Für Wobmann ist klar, dass es den Befürwortern nicht um «weniger Lärm oder mehr Sicherheit» gehe. «Es geht bei solchen Forderungen darum, den motorisierten Individualverkehr aus den Städten zu drängen. Dann schieben sie den Lärm als Argument vor, obwohl die Fahrzeuge immer leiser werden, auch dank Elektroautos», erklärt der Nationalrat. Dieses Signal sei schon länger in den Städten spürbar durch den Abbau von Parkplätzen und den Rückbau von Fahrspuren, um Velowege auszubauen. Dagegen werde er sich mit den Verbänden vehement wehren.
Der SVP-Politiker nennt auch ein anderes Argument gegen eine Geschwindigkeitsbegrenzung: «Wenn Fahrzeuge langsamer fahren müssen, sind sie länger auf der Strasse unterwegs und die Menschen machen auch wieder mehr Umwege, um ans Ziel zu kommen – was der Umwelt schadet. Die Forderungen sind also umweltmässig völliger Stumpfsinn.»

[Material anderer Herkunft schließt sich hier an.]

Listeria_monocytogenes_FSL_R2_561 (opencobra/cobratoolbox): genome-scale metabolic model of Listeria monocytogenes
File Listeria_monocytogenes_FSL_R2_561.mat in the GitHub repository opencobra/cobratoolbox.

The model has 1324 reactions, 1102 metabolites and 838 genes. Metabolites by compartment: cytosol 961, extracellular space 141.

Subsystems (reactions, genes):
- Glycerophospholipid metabolism: 164, 20
- Exchange/demand reaction: 155, 113
- Transport, extracellular: 147, 162
- Fatty acid synthesis: 143, 9
- Nucleotide interconversion: 61, 26
- Cell wall biosynthesis: 58, 30
- Vitamin B12 metabolism: 35, 22
- Valine, leucine, and isoleucine metabolism: 34, 19
- Glycolysis/gluconeogenesis: 30, 38
- Folate metabolism: 26, 21
- Pyrimidine synthesis: 25, 15
- Arginine and proline metabolism: 24, 20
- Methionine and cysteine metabolism: 19, 17
- Ubiquinone and other terpenoid-quinone biosynthesis: 19, 10
- Glycine, serine, alanine, and threonine metabolism: 19, 19
- Peptide metabolism: 18, 2
- Starch and sucrose metabolism: 17, 17
- Pyruvate metabolism: 16, 25
- NAD metabolism: 16, 12
- Pentose phosphate pathway: 16, 31
- Terpenoid backbone biosynthesis: 15, 12
- Histidine metabolism: 12, 12
- Citric acid cycle: 11, 7
- Purine synthesis: 11, 12
- Aminosugar metabolism: 11, 19
- Phenylalanine metabolism: 11, 13
- Pyrimidine catabolism: 11, 5
- Tryptophan metabolism: 10, 10
- CoA synthesis: 10, 10
- Alanine and aspartate metabolism: 10, 14
- Reactions with no subsystem: 10, 24
- Heme synthesis: 10, 11
- Inositol phosphate metabolism: 9, 7
- Glyoxylate and dicarboxylate metabolism: 9, 4
- Purine catabolism: 8, 7
- Fatty acid oxidation: 8, 5
- Lysine metabolism: 8, 7
- Fructose and mannose metabolism: 8, 10
- Urea cycle: 7, 4
- Glutamate metabolism: 7, 9
- Vitamin B2 metabolism: 7, 11
- Galactose metabolism: 7, 6
- Propanoate metabolism: 5, 9
- Butanoate metabolism: 5, 3
- Squalene and cholesterol synthesis: 5, 5
- Vitamin B6 metabolism: 4, 5
- Pentose and glucuronate interconversions: 4, 8
- Nucleotide salvage pathway: 4, 5
- Glutathione metabolism: 4, 5
- Cholesterol metabolism: 4, 6
- Bile acid metabolism: 4, 1
- Thiamine metabolism: 4, 6
- Tyrosine metabolism: 3, 2
- ROS detoxification: 3, 4
- Unassigned: 3, 3
- Biotin metabolism: 2, 3
- Oxidative phosphorylation: 2, 1
- Nucleotide sugar metabolism: 2, 2
- tRNA Charging: 2, 2
- Benzoate degradation: 1, 1
- beta-Alanine metabolism: 1, 1
- Aminobenzoate degradation: 1, 1
- Tetrahydrobiopterin metabolism: 1, 1
- Miscellaneous: 1, 0
- Biosynthesis of siderophore group nonribosomal peptides: 1, 1
- Lipoate metabolism: 1, 2
- Naphthalene degradation: 1, 1
- Plant polysaccharide degradation: 1, 1
- Lipopolysaccharide biosynthesis: 1, 1
- Others: 1, 1
- Sulfur metabolism: 1, 3

Biomass reaction biomass205: 0.0079397 10-Formyltetrahydrofolate + 0.0079397 2-Demethylmenaquinone 8 + 0.0079397 5-Methyltetrahydrofolate + 0.0079397 acyl carrier protein + 0.0018061 Peptidoglycan polymer (n subunits) + 0.0079397 Adenosylcobalamin + 0.0018061 Anteisoheptadecanoyllipoteichoic acid (n=24), linked, unsubstituted + 0.0018061 Anteisoheptadecanoyllipoteichoic acid (n=24), linked, N-acetyl-D-glucosamine + 0.0018061 Anteisoheptadecanoyllipoteichoic acid (n=24), linked, D-alanine substituted + 0.0018061 Anteisoheptadecanoyllipoteichoic acid (n=24), linked, glucose substituted + 0.26756 L-alanine + 0.0079397 S-Adenosyl-L-methionine + 0.1934 L-argininium(1+) + 0.14833 L-asparagine + 0.14833 L-aspartate(1-) + 41.2914 ATP + 0.0079397 calcium(2+) + 0.0079397 Chloride + 0.0085871 cardiolipin (tetraoctadecanoyl, n-C18:0) + 0.0085871 cardiolipin (14-methyl-hexadecanoyl, anteiso-C17) + 0.0085871 cardiolipin (15-methyl-hexadecanoyl, iso-C17) + 0.0079397 Coenzyme A + 0.0079397 Co2+ + 0.026124 CTP + 0.0079397 Cu2+ + 0.056954 L-cysteine + 0.013437 dATP + 0.013437 dCTP + 0.013437 dGTP + DNA replication + 0.013437 dTTP + 0.0079397 Flavin adenine dinucleotide oxidized + 0.0079397 Fe2+ + 0.0079397 Fe3+ + 0.26101 L-glutamine + 0.26101 L-glutamate(1-) + 0.40933 Glycine + 0.0018061 glycerol teichoic acid (n=45), linked, unsubstituted + 0.0018061 glycerol teichoic acid (n=45), linked, D-ala substituted + 0.0018061 glycerol teichoic acid (n=45), linked, glucose substituted + 0.0079397 Reduced glutathione + 0.042403 GTP + 37.16 Water + 0.081948 L-histidine + 0.0018061 Isoheptadecanoyllipoteichoic acid (n=24), linked, unsubstituted + 0.0018061 Isoheptadecanoyllipoteichoic acid (n=24), linked, N-acetyl-D-glucosamine + 0.0018061 Isoheptadecanoyllipoteichoic acid (n=24), linked, D-alanine substituted + 0.0018061 Isoheptadecanoyllipoteichoic acid (n=24), linked, glucose substituted + 0.27043 L-isoleucine + 0.0079397 potassium + 0.34746 L-leucine + 0.3237 L-lysinium(1+) + 0.1135 L-methionine + 0.0079397 magnesium + 0.0079397 Mn2+ + 0.0079397 Menaquinone 8 + 0.0079397 Nicotinamide adenine dinucleotide + 0.0079397 Nicotinamide adenine dinucleotide phosphate + 0.0085871 phosphatidylethanolamine (dioctadecanoyl, n-C18:0) + 0.0085871 Phosphatidylethanolamine (14-methyl-hexadecanoyl, anteiso-C17) + 0.0085871 Phosphatidylethanolamine (15-methyl-hexadecanoyl, iso-C17) + 0.0085871 Phosphatidylglycerol (dioctadecanoyl, n-C18:0) + 0.0085871 Phosphatidylglycerol (14-methyl-hexadecanoyl, anteiso-C17) + 0.0085871 Phosphatidylglycerol (15-methyl-hexadecanoyl, iso-C17) + 0.17619 L-phenylalanine + 0.0079397 Protoheme + 0.16103 L-proline + Protein biosynthesis + 0.0079397 Putrescine + 0.0079397 Pyridoxal 5-phosphate + 0.0079397 Ubiquinone-8 + 0.0079397 Riboflavin + RNA transcription + 0.21675 L-serine + 0.0079397 Siroheme + 0.0079397 sulfate + 0.0079397 Spermidine + 0.0018061 Stearoyllipoteichoic acid (n=24), linked, unsubstituted + 0.0018061 Stearoyllipoteichoic acid (n=24), linked, N-acetyl-D-glucosamine + 0.0018061 Stearoyllipoteichoic acid (n=24), linked, D-alanine substituted + 0.0018061 Stearoyllipoteichoic acid (n=24), linked, glucose substituted + 0.0018061 minor teichoic acid (acetylgalactosamine glucose phosphate, n=30) + 0.0079397 5,6,7,8-Tetrahydrofolate + 0.0079397 Thiamine diphosphate + 0.18684 L-threonine + 0.054496 L-tryptophan + 0.11104 L-tyrosine + 0.0018061 Undecaprenyl diphosphate + 0.028225 UTP + 0.30772 L-valine + 0.0079397 Zinc => 0.0072242 Peptidoglycan polymer (n-1 subunits) + 41.257 ADP + 0.0079397 apoprotein + Produced biomass + 0.0079397 Cobinamide + 0.0079397 5,6-Dimethylbenzimidazole + 41.257 proton + 41.2491 hydrogenphosphate + 0.18489 Diphosphate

Darüber staunt der Luzerner Grüne-Stadtrat und SKM-Präsidenten Adrian Borgula. «Diese Behauptung ist natürlich nicht haltbar», sagt er. Wenn mehr Tempo 30 gelte, dann würde man «gleichmässiger fahren können, was auch weniger Treibstoff verbrauche». Zudem hänge der Verbrauch und damit die Umweltbelastung auch hauptsächlich vom individuellen Fahrverhalten ab, ob man etwa hochtourig und ruckartig fahre oder nicht. Borgula sagt: «Ich bin auch immer kritisch, wenn die SVP mit Umweltschutz argumentiert. Denn das grösste Potenzial liegt in der Umweltpolitik gerade darin, Fahrten zu vermeiden, auf den öffentlichen Verkehr zu verlegen oder sich zu Fuss oder mit dem Velo fortzubewegen – doch darum geht es nicht.»
Abgesehen davon gewinnt man mit Tempo 50 in einer Stadt kaum Zeit, da die nächste Kreuzung nur wenige Meter entfernt ist. Das wird jeweils beschleunigt und dann wieder abgebremst. Völlig unsinnig.